Influential economist defended construction giant. Secretly it paid his firm millions | Miami Herald


The Bribery Division: A look into Odebrecht’s bribery scandal

An investigation led by the International Consortium of Investigative Journalists reveals that Odebrecht’s cash-for-contracts operation was even bigger than the Brazilian company has acknowledged. Here's a look into the bribery scandal.

THE BRIBERY DIVISION

Influential economist defended construction giant. Secretly it paid his firm millions


By Ben Wieder,

Kevin G. Hall, and

Alicia Ortega Hasbún 

June 27, 2019 09:02 AM, Updated June 27, 2019 09:02 AM


As questions swirled about the ballooning price tag for a $2 billion coal plant in the Dominican Republic, one of the strongest defenders of the project was a prominent Dominican economist named Andrés Dauhajre Hijo.

Writing in the newspaper El Caribe in February 2017, Dauhajre called criticism of the Punta Catalina project’s costs “the best-selling lie in recent years.”

But Dauhajre’s accounting of the project left out one detail.

He didn’t disclose that he had been paid more than $3 million by Odebrecht S.A., the Brazilian construction firm that had won a 2013 contract to build the plant. That $3 million was on top of the money his consulting firm had previously received from the government to help review the bids of Odebrecht and others.

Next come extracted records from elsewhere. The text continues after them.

MCL1, GLDC, KLF6, NR0B2, MT1A, KCNH2, G6PC1, SLC22A11, VCL, MGLL, PPARD, CRYAB, PCK1, DHCR24, MDM2, SARS1, F3, MTHFD2, ACTA1, RPSA, NPHS1, HSPA9, ATP1A1, E2F1, CYP4A11,
TNFRSF1A, LPL, TNFSF10, MGMT, HSPB1, ARHGEF3, SLC12A1, COL18A1, BMP7, SELL, PKM, KLF4, POR, ATM, ELF3, TNFRSF11B, SLC12A3, APOA4, HSD11B2, PMAIP1, RHOA, BBC3, IGF1R, CYBA, ACTA2,
TRADD, FABP4, RAC1, B2M, JUNB, ACIN1, UBE2C, CALB1, WIPI1, AKR1C3, RB1, SCD, IL18, ARC, BAD, COL1A2, CD2AP, HSPE1, AKR1C1, ALDH2, CFLAR, CBR1, CYCS, IRS1, BACE1,
CCN1, TNFRSF12A, HMGCR, GAMT, MVP, DKK1, HAVCR1, SLC22A4, HMGCS2, AQP3, CASP12, BIRC5, COL3A1, RELN, ALAS2, INSIG1, HSPA1B, XIAP, FDFT1, AK4, NPHS2, GRN, GJB1, HADH, ME1,
PPARGC1A, DHFR, CMBL, EIF4EBP1, ECH1, CDC42, IGFBP3, SLC3A2, NDRG1, RXRA, MSH2, HSD17B4, JAK1, SGK1, AQP2, XBP1, AKR1B1, CREB1, HSPA4L, IL12A, TRIB3, VLDLR, SHMT1, ANXA3, PLK1,
TGFBR2, LEPR, AKAP12, HELLS, TGIF1, ARG1, BNIP3, ISYNA1, PRKACB, LOXL1, GHR, CDC25B, RGS2, MCM7, CCNE1, CYP24A1, S100A4, NFKBIZ, C3, MAP3K12, TF, HNF4A, PDE4B, ITGB1, BID,
EPO, GSN, SLC1A2, DDIT4, CYP19A1, EIF3C, LEP, CCNA2, PLAT, CDC6, ALDOA, CYBB, PA2G4, INA, GSTA2, FOSL1, IFRD1, NR1I3, EFNA1, AIFM1, HSP90AA1, PAK2, GADD45B, NPPB, SLC10A1,
SLC7A11, EPHX1, ACSL1, ASS1, TPMT, DEPP1, FASLG, FADS1, RAD50, RRM2, HRAS, CPSF6, EFNB3, GFAP, CCND3, RHOB, CYB5A, FMO1, PDIA6, UGT1A9, SLC2A3, PKP2, TYMS, GJB2, CBS,
FLT1, SLC16A1, CDT1, NOS1, GNAS, PDIA3, GPNMB, FOSL2, CYFIP2, BHMT, EZR, BAK1, BMAL1, NR1D1, NFE2L1, KDR, BIRC3, MYADM, CYP2C18, TCF7L2, EGR2, PKLR, GSTO1, NR2F2, NUCLEOLIN,
FASN, IGFBP5, TJP1, BUB1, CAMK2A, PCTP, AK3, ASL, BMP1, ARRDC3, SCNN1A, PSAT1, SLC22A3, GSTM2, CALCA, CREBBP, ENO1, CCND2, ACACB, RTN4, SLC7A5, DPP4, JUND, CES2, LHB,
PFKP, PHLDA3, EIF4G3, LCN2, HBEGF, FSHB, DNAJA1, ADIPOR2, GM2A, FGF21, ECI1, TTK, SLC44A1, MLLT3, DDC, MAFF, UGT1A7, CPT1A, MAPK9, CDKN3, ETS2, TNFSF11, CSAD, SHMT2, SLIT2,
BCAR3, CD14, SH3GLB1, TIMP3, CA2, PRKCB, LAMB1, FSTL1, ARL6IP5, PCDH7, IGFBP2, ENC1, TOP2A, UCP2, FADS2, S100A6, PPP3CA, NES, SMAD2, CKB, PTK2, SQSTM1, HMGB2, GAD1, ADM,
ELOVL6, LBP, EIF4A2, GNAT1, PLIN2, KPNA2, PRC1, CHUK, ATP6V1A, ENPP1, GOT2, ATF2, UGT3A1, ACACA, DUSP6, GATM, MGP, FABP1, TDO2, ZFP36L2, CSRP3, CAMK4, RGS4, RGN, DNAJB9,
CASP1, NR1H3, PRDX6, MCM2, MSMO1, CEBPB, DNAJB6, IER5, GINS2, FMO2, IER3, MYL9, GAST, BACH1, ACADM, CTSC, ANXA4, ABCC6, CDH2, GOT1, MTUS1, LGALS3BP, PLK4, GALM, ST3GAL6,
C6, ASF1B, AKR1D1, NTF3, ADAMTS1, KLF5, MMP7, FYN, INS, FAT1, DBT, TIPIN, TUBA1A, TAT, MME, AKT2, CAPN2, SDF2L1, COL5A2, GRIA2, TNFRSF19, MAOA, TPM3, CTH, OAT,
ALPL, SOCS3, SOD3, BMP4, PC, NCOA3, MAL, GSTA1, ABCG1, SLC20A1, SELE, PSMB9, SGK2, ADH4, ARRDC2, CD151, P4HA2, SH3PXD2A, KCND2, SLC2A2, COL4A1, SRC, MAPKAPK2, TMSB10, CSNK2A1,
CD52, GGH, UBE2N, RRAS, STAT6, TEK, PDGFA, SH3YL1, PLXNA3, SERPINH1, ACY1, GRINA, KCNK1, ATP5F1D, TCF3, GFRA2, PPP1CB, RCAN2, EFNB1, GUSB, KRT17, APOA2, CX3CL1, SP1, GRIA3,
RFC3, NEDD4L, TFPI, S1PR1, VGF, FRZB, RORC, HPCAL1, CYP51A1, PDGFRB, ACTB, CEBPD, ATP5F1B, ATP1B1, GPT, CFTR, ATAD2, HSD17B11, HSDL2, CD36, CAV1, ACO2, PITPNA, ECHS1, PRODH2,
ISOC1, COL6A3, SCARB1, IL5, EIF3A, ABAT, TUBB6, NFIB, CYP7B1, KIF20A, ABCG5, GLUL, DAPK2, SUV39H1, FAABTP, SLCO2B1, GPD1, FABP7, MDH1, TLR4, CEACAM1, ITGA3, DDIT4L, PTPRK, CYP3A7,
MET, PCSK6, GSK3A, TPM2, POU2F1, DNASE1, PLEKHA5, ECI2, DUT, WNT5A, LAMC2, VCAN, RARA, EPHX2, POLR3D, CYP7A1, APEX1, EPAS1, CHPT1, EIF1, ETFB, PSMC3, NDRG2, DNAJC3, FGB,
NEFH, RGS8, TCEA3, GRIK5, SLC16A2, CKM, AKR7A3, BHLHE40, GPC1, NID1, PIK3R3, FLNB, ENPEP, DAP, CDK5, GINS1, APOC3, ZWINT, SLC27A2, TSC22D3, CAPN1, FAAH, TLR2, AZIN1, EMP3,
RRAS2, LSP1, SRGN, PIP4K2A, RPS14, CIDEB, BCL2L11, SPTBN1, LCAT, GLS, GATA6, TXN, HPRT1, RGS3, SLC23A2, GPAT3, SPON1, DPYSL2, KPNB1, ADIPOQ, ARG2, ODC1, GTF2H5, GPM6B, DNMT1,
STAR, FBN1, MAD2L1, SLCO2A1, ANP32A, ENTPD5, LCP1, PTPRD, SORL1, BLM, TXNIP, ONECUT2, CEBPA, NR4A1, FDPS, PBK, F10, ERRFI1, PHYH, LHX2, ABHD3, LOXL2, PDLIM7, GFRA1, TENT5C,
IRF9, ADD1, HAO1, EIF2S1, TKT, CHAC1, TPD52L1, TMSB4X, CROT, FOXA1, SDC4, CCR5, PHLDA1, INSR, CDKN1C, LRRN1, CA14, MICAL1, STIP1, IDI1, MBP, AURKB, DNAJB1, KIF2C, TNFAIP8,
ZBTB16, SMAD7, LMNB1, PFKFB3, SEC31A, KDELR2, LRBA, SLC9A3, HSP90B1, KIFC1, PLSCR1, ALAS1, SLC7A2, PPL, ANKRD1, TK1, CCNE2, MDK, RAN, EMP1, MAP3K1, PLCB1, PCK2, CUBN, ELF2,
DYM, PRKCA, MAP1B, BTG3, PLA2G2A, RXRG, SPHK1, ARHGEF2, TCF12, AMD1, PPP1R1A, HGD, OSBPL1A, NCALD, TUFM, USP1, UGDH, HSD17B2, MT1X, C1S, NR2F1, SLC16A6, IKBKB, NAT2, CD55,
CYP8B1, TMPO, CD68, HAL, CRABP1, PPP1R14A, STEAP1, NAB1, KLF12, CHST11, IGSF8, CXCR4, TTR, SERPINA3, CKAP2, EEF1G, BARD1, GNB1, LMCD1, SERPINC1, PRDX2, AKR1C2, NOX1, PAWR, CLIC4,
SNAI2, ALDH7A1, BRIP1, IL33R, GPLD1, KRT23, SMOC2, CDKN2A, HGF, CKS2, LDHB, SOCS2, CAMTA1, GTPBP1, MEP1B, PRR16, DFFA, FABP2, HHEX, PTPRF, EDNRA, CADPS2, SORBS2, HNRNPAB, NUDT4,
CALM1, NFIL3, CLDN1, PLTP, PVR, SMOX, MTTP, ANGPT1, EEF1A1, FGFR3, SLC30A1, MCM3, PIK3R1, CDK6, RPS6, DRD2, SULT1A1, FKBP1B, WDHD1, PTPN3, TANK, PPRC1, PSAP, OGDH, ACADVL,
GPER1, ACADL, INSIG2, ZC3H13, MARCKS, CHDH, OSBPL8, MCM4, ERN1, PMP22, CCL20, COL2A1, CASP2, BAG3, SLC6A8, SLC25A4, NFIA, SSR3, NAV2, CMPK2, PDGFB, SPTLC2, PZP, SLC25A3, NRTN,
SUCLG2, ALDH3A1, NR3C2, GJA1, RND1, LIN7B, ACE, AIF1L, ATP6V0A2, CSF2, MCM5, GRIN1, TNFAIP3, LDHA, MAST3, C1QBP, SERPINI1, BSCL2, APOM, MTHFD1L, FGL1, DTYMK, PPM1A, PPP2R2A, HBP1,
SERPINE2, RUNX1, CYP2A6, BUB1B, MYH7, PENK, MAOB, RAD51, ADRA1B, ALDH3A2, NR5A2, TXN2, COL6A1, PPP1R12A, MYBL2, CRAT, DMAC2L, FZD4, TRIB2, UBE2B, PLP2, TJP2, BAAT, GULOP, LMO7,
RHOQ, NPR1, SRSF3, IQGAP1, CYC1, CSRNP2, SLC66A2, NFX1, CYP2U1, GGCX, TLCD4, FMO4, PHB1, APAF1, CDCA8, BCAT1, SREBF2, ARHGDIA, LIFR, TNFRSF10B, BBOX1, ABHD2, MMUT, TNC, MEOX2,
TSPO, SPARCL1, ALDH9A1, PHLDA2, CYP27A1, KRT18, HSF1, PPP4R2, SOCS7, MND1, CBLL1, NUS1, LHFPL2, OTUD7B, SLC25A24, ECHDC3, KIFAP3, FBP2, COTL1, DDR1, RAD23A, PLK2, DBP, CYB5R3, VASP,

Those payments were among the revelations in a tranche of leaked data and documents obtained by the International Consortium of Investigative Journalists showing the inner-workings of Odebrecht’s Drousys system, an alternative accounting system the company used to keep track of $788 million worth of bribes and other off-the-books payments it doled out to politicians and government officials in 12 countries in Latin America and Africa.

Reporters from McClatchy, The Miami Herald and el Nuevo Herald are part of a team of more than 50 journalists in 10 countries who analyzed the leaked documents for more than four months.

The Drousys system showed payments connected to several projects in the Dominican Republic, including more than $3.3 million in 2014 paid to a shell company associated with Dauhjare, called Baker Street Financial Inc.

That same company — with Dauhajre listed as the sole director — purchased a $2 million midtown-Manhattan apartment in December 2015.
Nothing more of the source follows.